Examine every line of the listing below. Count those containing "penicillin" and state only the result.

##### Data shown #####

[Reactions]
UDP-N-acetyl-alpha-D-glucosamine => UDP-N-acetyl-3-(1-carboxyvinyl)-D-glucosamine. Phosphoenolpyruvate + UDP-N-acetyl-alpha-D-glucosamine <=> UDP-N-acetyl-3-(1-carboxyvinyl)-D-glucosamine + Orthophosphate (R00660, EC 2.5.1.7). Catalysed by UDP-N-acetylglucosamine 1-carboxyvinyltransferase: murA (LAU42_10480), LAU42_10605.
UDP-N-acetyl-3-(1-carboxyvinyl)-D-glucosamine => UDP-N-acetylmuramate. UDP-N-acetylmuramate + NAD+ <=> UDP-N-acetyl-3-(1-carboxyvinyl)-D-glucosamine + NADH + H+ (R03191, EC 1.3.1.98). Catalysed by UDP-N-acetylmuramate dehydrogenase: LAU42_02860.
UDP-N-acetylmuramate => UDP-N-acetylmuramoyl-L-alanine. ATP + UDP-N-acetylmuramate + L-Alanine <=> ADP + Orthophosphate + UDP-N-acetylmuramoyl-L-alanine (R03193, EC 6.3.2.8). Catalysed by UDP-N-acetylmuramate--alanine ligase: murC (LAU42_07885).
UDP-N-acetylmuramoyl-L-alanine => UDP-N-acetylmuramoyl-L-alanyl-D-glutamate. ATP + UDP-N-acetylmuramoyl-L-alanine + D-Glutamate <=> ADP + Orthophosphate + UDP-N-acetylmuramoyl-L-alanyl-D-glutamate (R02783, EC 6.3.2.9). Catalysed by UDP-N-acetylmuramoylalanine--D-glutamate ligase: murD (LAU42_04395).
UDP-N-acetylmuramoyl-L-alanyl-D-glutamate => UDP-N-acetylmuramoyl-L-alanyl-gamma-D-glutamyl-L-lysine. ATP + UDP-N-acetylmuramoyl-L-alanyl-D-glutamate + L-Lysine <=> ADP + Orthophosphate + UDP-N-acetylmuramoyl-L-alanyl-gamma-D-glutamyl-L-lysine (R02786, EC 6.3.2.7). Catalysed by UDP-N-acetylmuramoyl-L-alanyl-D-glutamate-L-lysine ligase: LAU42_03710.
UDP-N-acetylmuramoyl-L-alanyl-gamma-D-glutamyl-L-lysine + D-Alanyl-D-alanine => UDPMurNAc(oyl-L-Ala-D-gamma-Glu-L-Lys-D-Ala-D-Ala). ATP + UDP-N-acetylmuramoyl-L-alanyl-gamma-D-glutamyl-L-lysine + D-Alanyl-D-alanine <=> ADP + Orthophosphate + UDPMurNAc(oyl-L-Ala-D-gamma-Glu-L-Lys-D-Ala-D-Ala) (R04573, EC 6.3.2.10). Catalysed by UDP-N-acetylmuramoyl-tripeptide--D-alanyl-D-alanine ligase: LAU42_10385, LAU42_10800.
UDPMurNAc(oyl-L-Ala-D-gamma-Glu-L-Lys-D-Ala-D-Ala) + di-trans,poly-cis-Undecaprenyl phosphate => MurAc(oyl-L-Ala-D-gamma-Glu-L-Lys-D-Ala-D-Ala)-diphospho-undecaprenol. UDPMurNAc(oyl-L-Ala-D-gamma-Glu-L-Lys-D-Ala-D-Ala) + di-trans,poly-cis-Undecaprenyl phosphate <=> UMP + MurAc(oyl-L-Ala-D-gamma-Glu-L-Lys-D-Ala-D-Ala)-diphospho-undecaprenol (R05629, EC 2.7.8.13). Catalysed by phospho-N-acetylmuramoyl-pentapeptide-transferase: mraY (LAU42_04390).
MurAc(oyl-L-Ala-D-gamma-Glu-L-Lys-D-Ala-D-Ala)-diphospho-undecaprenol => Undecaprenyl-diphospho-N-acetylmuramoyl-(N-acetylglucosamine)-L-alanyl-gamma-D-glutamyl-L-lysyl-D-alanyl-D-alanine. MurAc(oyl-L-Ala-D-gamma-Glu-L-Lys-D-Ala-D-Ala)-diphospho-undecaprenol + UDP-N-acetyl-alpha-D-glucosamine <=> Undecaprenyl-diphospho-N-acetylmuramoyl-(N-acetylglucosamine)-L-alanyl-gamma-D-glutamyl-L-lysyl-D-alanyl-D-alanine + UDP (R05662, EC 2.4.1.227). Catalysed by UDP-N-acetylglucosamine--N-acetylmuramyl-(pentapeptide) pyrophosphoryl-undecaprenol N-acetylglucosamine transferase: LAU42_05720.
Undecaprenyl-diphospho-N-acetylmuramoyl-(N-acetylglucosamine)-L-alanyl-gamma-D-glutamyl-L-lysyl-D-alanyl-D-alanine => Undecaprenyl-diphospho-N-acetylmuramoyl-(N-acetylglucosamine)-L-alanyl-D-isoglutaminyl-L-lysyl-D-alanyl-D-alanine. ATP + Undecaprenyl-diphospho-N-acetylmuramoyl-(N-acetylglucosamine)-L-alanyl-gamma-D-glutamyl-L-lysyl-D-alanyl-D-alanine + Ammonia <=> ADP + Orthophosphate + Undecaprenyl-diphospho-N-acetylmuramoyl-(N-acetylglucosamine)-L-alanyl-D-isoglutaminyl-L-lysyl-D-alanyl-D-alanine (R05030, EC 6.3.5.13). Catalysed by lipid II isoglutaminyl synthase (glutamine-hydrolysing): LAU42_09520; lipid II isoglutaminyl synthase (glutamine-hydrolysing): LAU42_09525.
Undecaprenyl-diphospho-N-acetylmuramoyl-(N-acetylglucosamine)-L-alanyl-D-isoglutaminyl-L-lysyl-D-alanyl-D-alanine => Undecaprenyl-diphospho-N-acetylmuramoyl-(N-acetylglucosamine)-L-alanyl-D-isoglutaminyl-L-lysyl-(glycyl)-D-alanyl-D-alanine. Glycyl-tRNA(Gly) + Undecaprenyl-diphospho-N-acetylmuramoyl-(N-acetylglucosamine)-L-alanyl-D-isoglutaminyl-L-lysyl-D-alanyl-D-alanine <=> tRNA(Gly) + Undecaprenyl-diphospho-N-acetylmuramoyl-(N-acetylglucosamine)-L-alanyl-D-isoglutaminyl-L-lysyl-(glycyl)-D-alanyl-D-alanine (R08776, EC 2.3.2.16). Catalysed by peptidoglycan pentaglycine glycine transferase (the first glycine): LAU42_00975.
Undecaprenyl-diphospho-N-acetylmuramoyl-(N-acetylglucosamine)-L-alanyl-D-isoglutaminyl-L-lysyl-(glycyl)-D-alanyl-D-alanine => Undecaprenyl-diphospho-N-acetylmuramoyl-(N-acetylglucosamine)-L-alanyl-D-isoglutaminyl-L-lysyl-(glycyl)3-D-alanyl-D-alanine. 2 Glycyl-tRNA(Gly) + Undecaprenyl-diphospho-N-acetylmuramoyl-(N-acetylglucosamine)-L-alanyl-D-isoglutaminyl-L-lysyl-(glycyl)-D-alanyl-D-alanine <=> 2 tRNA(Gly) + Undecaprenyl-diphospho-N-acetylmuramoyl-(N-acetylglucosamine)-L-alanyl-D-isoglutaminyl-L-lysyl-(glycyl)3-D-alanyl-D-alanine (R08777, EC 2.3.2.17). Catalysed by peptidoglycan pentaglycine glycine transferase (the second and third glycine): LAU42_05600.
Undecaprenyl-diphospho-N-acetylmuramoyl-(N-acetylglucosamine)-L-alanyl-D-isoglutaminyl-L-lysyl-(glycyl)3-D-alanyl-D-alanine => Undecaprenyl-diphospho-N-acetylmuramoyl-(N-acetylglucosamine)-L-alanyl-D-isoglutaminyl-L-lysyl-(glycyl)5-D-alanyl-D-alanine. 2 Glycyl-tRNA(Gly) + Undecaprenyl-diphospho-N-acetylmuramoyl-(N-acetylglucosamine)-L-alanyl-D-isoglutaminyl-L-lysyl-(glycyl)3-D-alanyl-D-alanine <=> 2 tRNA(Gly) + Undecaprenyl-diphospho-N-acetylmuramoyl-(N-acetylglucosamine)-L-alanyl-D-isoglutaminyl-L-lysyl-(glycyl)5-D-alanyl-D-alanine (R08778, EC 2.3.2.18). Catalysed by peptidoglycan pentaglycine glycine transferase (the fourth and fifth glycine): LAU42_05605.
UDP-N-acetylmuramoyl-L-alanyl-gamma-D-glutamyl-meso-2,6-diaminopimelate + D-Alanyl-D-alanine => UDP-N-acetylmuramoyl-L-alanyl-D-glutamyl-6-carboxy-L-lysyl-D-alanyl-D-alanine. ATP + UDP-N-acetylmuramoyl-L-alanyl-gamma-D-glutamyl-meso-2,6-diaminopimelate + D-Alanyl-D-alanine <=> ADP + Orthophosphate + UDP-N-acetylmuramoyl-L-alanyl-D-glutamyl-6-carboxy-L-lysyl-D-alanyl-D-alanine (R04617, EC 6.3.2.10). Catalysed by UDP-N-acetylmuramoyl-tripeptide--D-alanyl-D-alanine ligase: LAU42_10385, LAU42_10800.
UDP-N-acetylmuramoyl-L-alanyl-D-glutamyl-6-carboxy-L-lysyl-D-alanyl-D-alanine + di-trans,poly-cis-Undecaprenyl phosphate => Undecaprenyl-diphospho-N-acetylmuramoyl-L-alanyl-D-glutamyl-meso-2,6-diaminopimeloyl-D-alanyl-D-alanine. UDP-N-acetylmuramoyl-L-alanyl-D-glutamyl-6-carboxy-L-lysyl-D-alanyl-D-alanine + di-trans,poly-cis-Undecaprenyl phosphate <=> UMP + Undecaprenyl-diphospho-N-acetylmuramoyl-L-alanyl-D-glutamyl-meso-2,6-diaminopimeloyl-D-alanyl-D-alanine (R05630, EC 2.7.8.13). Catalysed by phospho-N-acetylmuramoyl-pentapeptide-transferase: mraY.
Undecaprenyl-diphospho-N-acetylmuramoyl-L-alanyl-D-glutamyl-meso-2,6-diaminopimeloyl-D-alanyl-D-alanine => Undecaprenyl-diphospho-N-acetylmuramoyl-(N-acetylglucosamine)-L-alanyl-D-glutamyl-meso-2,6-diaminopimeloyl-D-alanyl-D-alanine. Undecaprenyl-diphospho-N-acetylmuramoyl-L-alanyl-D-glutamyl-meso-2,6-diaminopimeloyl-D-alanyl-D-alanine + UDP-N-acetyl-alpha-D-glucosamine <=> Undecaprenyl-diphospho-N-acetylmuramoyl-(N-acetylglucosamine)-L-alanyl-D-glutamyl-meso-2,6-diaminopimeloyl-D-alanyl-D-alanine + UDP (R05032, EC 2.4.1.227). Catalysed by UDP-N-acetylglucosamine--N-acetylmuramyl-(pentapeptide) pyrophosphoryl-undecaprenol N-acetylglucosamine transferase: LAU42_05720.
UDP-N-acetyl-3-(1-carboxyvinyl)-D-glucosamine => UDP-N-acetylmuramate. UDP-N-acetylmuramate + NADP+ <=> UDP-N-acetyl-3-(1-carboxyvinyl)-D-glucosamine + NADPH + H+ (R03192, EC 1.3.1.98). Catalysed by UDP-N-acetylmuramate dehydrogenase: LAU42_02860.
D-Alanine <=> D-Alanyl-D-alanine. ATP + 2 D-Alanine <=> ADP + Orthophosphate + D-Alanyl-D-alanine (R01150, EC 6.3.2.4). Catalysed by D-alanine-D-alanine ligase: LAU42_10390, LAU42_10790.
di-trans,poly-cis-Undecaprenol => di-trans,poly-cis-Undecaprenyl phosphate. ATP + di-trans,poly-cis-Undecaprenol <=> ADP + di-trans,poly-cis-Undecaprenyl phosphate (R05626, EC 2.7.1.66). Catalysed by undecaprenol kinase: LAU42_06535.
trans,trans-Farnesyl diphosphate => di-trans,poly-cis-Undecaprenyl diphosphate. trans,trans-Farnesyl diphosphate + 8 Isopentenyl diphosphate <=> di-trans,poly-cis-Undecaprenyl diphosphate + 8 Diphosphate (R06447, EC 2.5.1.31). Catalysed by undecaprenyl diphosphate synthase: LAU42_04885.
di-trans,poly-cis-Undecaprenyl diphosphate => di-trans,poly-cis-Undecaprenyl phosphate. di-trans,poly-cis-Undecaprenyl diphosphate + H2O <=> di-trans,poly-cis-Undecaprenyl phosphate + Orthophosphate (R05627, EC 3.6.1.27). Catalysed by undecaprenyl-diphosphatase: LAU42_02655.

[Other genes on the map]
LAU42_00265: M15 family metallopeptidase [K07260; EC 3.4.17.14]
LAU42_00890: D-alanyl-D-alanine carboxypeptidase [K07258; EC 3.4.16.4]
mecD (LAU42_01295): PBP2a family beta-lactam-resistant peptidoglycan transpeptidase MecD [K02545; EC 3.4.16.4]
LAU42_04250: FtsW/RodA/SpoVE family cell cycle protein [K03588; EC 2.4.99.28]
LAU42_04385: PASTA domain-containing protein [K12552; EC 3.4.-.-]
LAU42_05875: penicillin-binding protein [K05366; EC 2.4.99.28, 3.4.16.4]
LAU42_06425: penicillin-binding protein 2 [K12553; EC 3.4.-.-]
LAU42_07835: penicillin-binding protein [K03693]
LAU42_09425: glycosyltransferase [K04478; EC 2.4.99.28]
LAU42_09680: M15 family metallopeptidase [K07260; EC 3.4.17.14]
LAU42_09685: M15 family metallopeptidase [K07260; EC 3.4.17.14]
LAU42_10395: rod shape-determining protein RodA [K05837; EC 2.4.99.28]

#####

Solution: 3